Artykuły

Lublin. Dudziak i Barba na jubileuszu Sceny Plastycznej KUL

Autorski teatr Leszka Mądzika obchodzi 35-lecie. Dziś [23 września] na inaugurację święta Sceny Plastycznej KUL zaśpiewa Urszula Dudziak. Na jubileusz przyjedzie też Eugenio Barba.

Grzegorz Józefczuk: W spektaklach Teatru Scena Plastyczna KUL nie ma fabuły, nie widać twarzy aktora i nie pada żadne słowo. Więc jakim językiem mówi do widza ten teatr?

Leszek Mądzik: - Spotykając się z widzem, muszę do niego dotrzeć środkami, które czuję jako mi bliskie, które mogą zrobić to najsilniej, najpewniej. Tworzę widzowi przed oczyma pewną dramaturgię obrazów, które działają na wzrok oraz na słuch, bo ważnym elementem spektaklu jest muzyka. Jeżeli widz podda się kosmosowi tych obrazów, wzbudzą się w nim uczucia i emocje, które są formą mojego z widzem porozumienia. Jest to język bez słów, język niewerbalny.

Jak określić tematykę spektakli Sceny Plastycznej KUL?

- Cały czas mówimy o kondycji człowieka, o czasie, który każdemu człowiekowi przypada i który gdzieś, kiedyś się kończy, o przemijaniu...

Pańskie spektakle składają się z dziejących się w czasie obrazów, wyłaniających się i ginących w ciemnościach. Czy język tych obrazów lepiej opisuje sytuację człowieka niż inne?

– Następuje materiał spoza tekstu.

- ATP + Coenzyme A + octadecenoate (n-C18:1) ⇌ AMP + Octadecenoyl-CoA (n-C18:1CoA) + Diphosphate in the cytosol. fatty-acid--CoA ligase (octadecenoate), encoded by 658089.3.peg.125.
- ATP + Coenzyme A + Fatty acid (Anteiso-C15:0) ⇌ fa4coa,Anteiso-C15:0 CoA Anteisopentadecanoyl-CoA + AMP + Diphosphate in the cytosol. fatty-acid--CoA ligase (ANTEISO15), encoded by 658089.3.peg.125.
- ATP + Coenzyme A + Fatty acid (Anteiso-C17:0) ⇌ fa12coa,Anteiso-C17:0 CoA Anteisoheptadecanoyl-CoA + AMP + Diphosphate in the cytosol. fatty-acid--CoA ligase (ANTEISO17), encoded by 658089.3.peg.125.
- ATP + Coenzyme A + Fatty acid (Iso-C14:0) ⇌ AMP + fa1coa,Iso-C14:0 CoA Isotetradecanoyl-CoA + Diphosphate in the cytosol. fatty-acid--CoA ligase (ISO14), encoded by 658089.3.peg.125.
- ATP + Coenzyme A + Fatty acid (Iso-C15:0) ⇌ AMP + fa3coa,Iso-C15:0 CoA Isopentadecanoyl-CoA + Diphosphate in the cytosol. fatty-acid--CoA ligase (ISO15), encoded by 658089.3.peg.125.
- ATP + Coenzyme A + Fatty acid (iso-C16:0) ⇌ AMP + fa6coa,Iso-C16:0 CoA Isohexadecanoyl-CoA + Diphosphate in the cytosol. fatty-acid--CoA ligase (ISO16), encoded by 658089.3.peg.125.
- ATP + Coenzyme A + Fatty acid (Iso-C17:0) ⇌ AMP + fa11coa, Iso-C17:0 CoA Isoheptadecanoyl-CoA + Diphosphate in the cytosol. fatty-acid--CoA ligase (ISO17), encoded by 658089.3.peg.125.
- Acetoacetyl-CoA + proton + Nicotinamide adenine dinucleotide - reduced ⇌ (S)-3-hydroxybutanoyl-CoA(4-) + Nicotinamide adenine dinucleotide in the cytosol. 3-hydroxyacyl-CoA dehydrogenase (acetoacetyl-CoA) (EC 1.1.1.35), encoded by 658089.3.peg.80.
- 3-Oxohexanoyl-CoA + proton + Nicotinamide adenine dinucleotide - reduced ⇌ (S)-3-Hydroxyhexanoyl-CoA + Nicotinamide adenine dinucleotide in the cytosol. 3-hydroxyacyl-CoA dehydrogenase (3-oxohexanoyl-CoA) (EC 1.1.1.211, 1.1.1.35), encoded by 658089.3.peg.80.
- (S)-3-Hydroxyhexanoyl-CoA ⇌ Water + trans-Hex-2-enoyl-CoA in the cytosol. 3-hydroxyacyl-CoA dehydratase (3-hydroxyhexanoyl-CoA) (EC 4.2.1.17, 4.2.1.74), encoded by 658089.3.peg.3005.
- 3-Oxooctanoyl-CoA + proton + Nicotinamide adenine dinucleotide - reduced ⇌ (S)-3-Hydroxyoctanoyl-CoA + Nicotinamide adenine dinucleotide in the cytosol. 3-hydroxyacyl-CoA dehydrogenase (3-oxooctanoyl-CoA) (EC 1.1.1.211, 1.1.1.35), encoded by 658089.3.peg.80.
- (S)-3-Hydroxyoctanoyl-CoA ⇌ Water + trans-Oct-2-enoyl-CoA in the cytosol. 3-hydroxyacyl-CoA dehydratase (3-hydroxyoctanoyl-CoA) (EC 4.2.1.17, 4.2.1.74), encoded by 658089.3.peg.3005.
- 3-Oxodecanoyl-CoA + proton + Nicotinamide adenine dinucleotide - reduced ⇌ (S)-3-Hydroxydecanoyl-CoA + Nicotinamide adenine dinucleotide in the cytosol. 3-hydroxyacyl-CoA dehydrogenase (3-oxodecanoyl-CoA) (EC 1.1.1.211, 1.1.1.35), encoded by 658089.3.peg.80.
- (S)-3-Hydroxydecanoyl-CoA ⇌ trans-Dec-2-enoyl-CoA + Water in the cytosol. 3-hydroxyacyl-CoA dehydratase (3-hydroxydecanoyl-CoA) (EC 4.2.1.17, 4.2.1.74), encoded by 658089.3.peg.3005.
- 3-Oxododecanoyl-CoA + proton + Nicotinamide adenine dinucleotide - reduced ⇌ (S)-3-Hydroxydodecanoyl-CoA + Nicotinamide adenine dinucleotide in the cytosol. 3-hydroxyacyl-CoA dehydrogenase (3-oxododecanoyl-CoA) (EC 1.1.1.211, 1.1.1.35), encoded by 658089.3.peg.80.
- (S)-3-Hydroxydodecanoyl-CoA ⇌ trans-Dodec-2-enoyl-CoA + Water in the cytosol. 3-hydroxyacyl-CoA dehydratase (3-hydroxydodecanoyl-CoA) (EC 4.2.1.17, 4.2.1.74), encoded by 658089.3.peg.3005.
- 3-Oxotetradecanoyl-CoA + proton + Nicotinamide adenine dinucleotide - reduced ⇌ (S)-3-Hydroxytetradecanoyl-CoA + Nicotinamide adenine dinucleotide in the cytosol. 3-hydroxyacyl-CoA dehydrogenase (3-oxotetradecanoyl-CoA) (EC 1.1.1.211, 1.1.1.35), encoded by 658089.3.peg.80.
- (S)-3-Hydroxytetradecanoyl-CoA ⇌ Water + trans-Tetradec-2-enoyl-CoA in the cytosol. 3-hydroxyacyl-CoA dehydratase (3-hydroxytetradecanoyl-CoA) (EC 4.2.1.17, 4.2.1.74), encoded by 658089.3.peg.3005.
- 3-oxopalmitoyl-CoA(4-) + proton + Nicotinamide adenine dinucleotide - reduced ⇌ (S)-3-Hydroxyhexadecanoyl-CoA + Nicotinamide adenine dinucleotide in the cytosol. 3-hydroxyacyl-CoA dehydrogenase (3-oxohexadecanoyl-CoA) (EC 1.1.1.211, 1.1.1.35), encoded by 658089.3.peg.80.
- (S)-3-Hydroxyhexadecanoyl-CoA ⇌ Water + trans-Hexadec-2-enoyl-CoA in the cytosol. 3-hydroxyacyl-CoA dehydratase (3-hydroxyhexadecanoyl-CoA) (EC 4.2.1.17, 4.2.1.74), encoded by 658089.3.peg.3005.
- (3S)-3-Hydroxyadipyl-CoA + Nicotinamide adenine dinucleotide → proton + Nicotinamide adenine dinucleotide - reduced + 3-Oxoadipyl-CoA in the cytosol. 3-hydroxyadipyl-CoA dehydrogenase (NADH) (EC 1.1.1.157, 1.1.1.35), encoded by 658089.3.peg.80.
- Acetyl-ACP + proton + Malonyl-[acyl-carrier protein] → acyl carrier protein + Acetoacetyl-ACP + carbon dioxide in the cytosol. beta-ketoacyl-ACP synthase (EC 2.3.1.-, 2.3.1.179, 2.3.1.180), encoded by 658089.3.peg.1713 and 658089.3.peg.444.
- Acetoacetyl-ACP + proton + Nicotinamide adenine dinucleotide phosphate - reduced ⇌ (3R)-3-Hydroxyacyl-[acyl-carrier protein] + Nicotinamide adenine dinucleotide phosphate in the cytosol. 3-oxoacyl-[acyl-carrier-protein] reductase (n-C4:0) (EC 1.1.1.100), encoded by 658089.3.peg.2629 or 658089.3.peg.354 or 658089.3.peg.445.
- (3R)-3-Hydroxyacyl-[acyl-carrier protein] → But-2-enoyl-[acyl-carrier protein] + Water in the cytosol. 3-hydroxyacyl-[acyl-carrier-protein] dehydratase (n-C4:0) (EC 4.2.1.58), encoded by 658089.3.peg.442.
- 2 proton + Malonyl-[acyl-carrier protein] + Myristoyl-ACP (n-C14:0ACP) + Nicotinamide adenine dinucleotide phosphate - reduced → R-3-hydroxypalmitoyl-[acyl-carrier protein] + acyl carrier protein + carbon dioxide + Nicotinamide adenine dinucleotide phosphate in the cytosol. 3-hydroxy-palmetoyl-ACP synthesis, no gene assigned.

Genes: 658089.3.peg.442, 658089.3.peg.2629, 658089.3.peg.354, 658089.3.peg.445, 658089.3.peg.1713, 658089.3.peg.444, 658089.3.peg.3005, 658089.3.peg.2229, 658089.3.peg.81, 658089.3.peg.125, 658089.3.peg.80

- Z perspektywy 35 lat wiem, że to daje mi szansę pełniejszego, głębszego wejścia w tajemnicę człowieka. Nie jestem przeciwko słowu, nie uważam, że na przykład poezja nic nie daje. Ale są rejony, powiedziałbym - aintelektualne, których słowo nie odzwierciedla. Lepsze są emocje i uczucia wywoływane przez obrazy, jakie stwarzam na scenie. Swoich spektakli nie opieram na literaturze, chociaż zdarzył się precedens, czyli spektakl "Odchodzi", inspirowany książką Tadeusza Różewicza. Ale czytając Różewicza, od razu widziałem obrazy...

Dorobek artystyczny

Scena Plastyczna KUL przygotowała dotychczas 17 autorskich spektakli Leszka Mądzika, granych na wszystkich kontynentach. Część z nich zespół Mądzika gra non stop od czasu premiery, jak choćby zrealizowaną w 1978 roku "Wilgoć". Tytuły jego spektakli są jedynym słowem od reżysera, jakie widz poznaje. Kolejno, od 1970 roku, powstawały: "Ecce Homo", "Narodzenia", "Wieczerza", "Włókna", "Ikar", "Piętno", "Zielnik", "Wilgoć", "Wędrowne", "Brzeg", "Pętanie", "Wrota", "Tchnienie", "Szczelina", "Kir", "Całun", "Odchodzi". Muzykę do przedstawień pisali tak znakomici twórcy, jak Jan P. Kaczmarek, Zygmunt Konieczny, Przemysław Gintrowski, Stanisław Radwan, Jacek Ostaszewski, Lech Jankowski, Marek Kuczyński.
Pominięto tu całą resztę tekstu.